= Aerobic fermentation =

Fermentation with oxygen

Aerobic fermentation or aerobic glycolysis is a metabolic process by which cells metabolize sugars via fermentation in the presence of oxygen and occurs through the repression of normal respiratory metabolism. Preference of aerobic fermentation over aerobic respiration is referred to as the Crabtree effect in yeast, and is part of the Warburg effect in tumor cells. While aerobic fermentation does not produce adenosine triphosphate (ATP) in high yield, it allows proliferating cells to convert nutrients such as glucose and glutamine more efficiently into biomass by avoiding unnecessary catabolic oxidation of such nutrients into carbon dioxide, preserving carbon-carbon bonds and promoting anabolism.

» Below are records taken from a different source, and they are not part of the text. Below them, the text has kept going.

Organism: Nitrospirillum amazonense. Proteins placed by automatic annotation (unreviewed entries).

Sub-pathway: (R)-pantoate from 3-methyl-2-oxobutanoate
Step 1 of 2: 3-methyl-2-oxobutanoate hydroxymethyltransferase (EC 2.1.2.11). Genes: panB (FBZ88_112185, A0A560FS37), panB (FBZ90_12034, A0A560GMM1)
  (6R)-5,10-methylene-5,6,7,8-tetrahydrofolate + 3-methyl-2-oxobutanoate + H2O = 2-dehydropantoate + (6S)-5,6,7,8-tetrahydrofolate [RHEA:11824]
Step 2 of 2: 2-dehydropantoate 2-reductase (EC 1.1.1.169). Genes: FBZ88_112170 (A0A560FRQ7), FBZ88_11140 (A0A560FTK7), FBZ90_12019 (A0A560GNX5), FBZ90_11765 (A0A560GSL0)
  (R)-pantoate + NADP(+) = 2-dehydropantoate + NADPH + H(+) [RHEA:16233]

Sub-pathway: (R)-pantothenate from (R)-pantoate and beta-alanine
Step 1 of 1: pantoate--beta-alanine ligase (AMP-forming) (EC 6.3.2.1). Genes: panC (FBZ88_112164, A0A560FRS1), panC (FBZ90_12013, A0A560GNR7)
  (R)-pantoate + beta-alanine + ATP = (R)-pantothenate + AMP + diphosphate + H(+) [RHEA:10912]

Pathway: (R)-pantothenate biosynthesis (cofactor biosynthesis) in Nitrospirillum amazonense.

==Aerobic fermentation in yeast==

Aerobic fermentation evolved independently in at least three yeast lineages (Saccharomyces, Dekkera, Schizosaccharomyces). It has also been observed in plant pollen, trypanosomatids, mutated E. coli, and tumor cells. Crabtree-positive yeasts will respire when grown with very low concentrations of glucose or when grown on most other carbohydrate sources. The Crabtree effect is a regulatory system whereby respiration is repressed by fermentation, except in low sugar conditions. When Saccharomyces cerevisiae is grown below the sugar threshold and undergoes a respiration metabolism, the fermentation pathway is still fully expressed, while the respiration pathway is only expressed relative to the sugar availability. This contrasts with the Pasteur effect, which is the inhibition of fermentation in the presence of oxygen and observed in most organisms.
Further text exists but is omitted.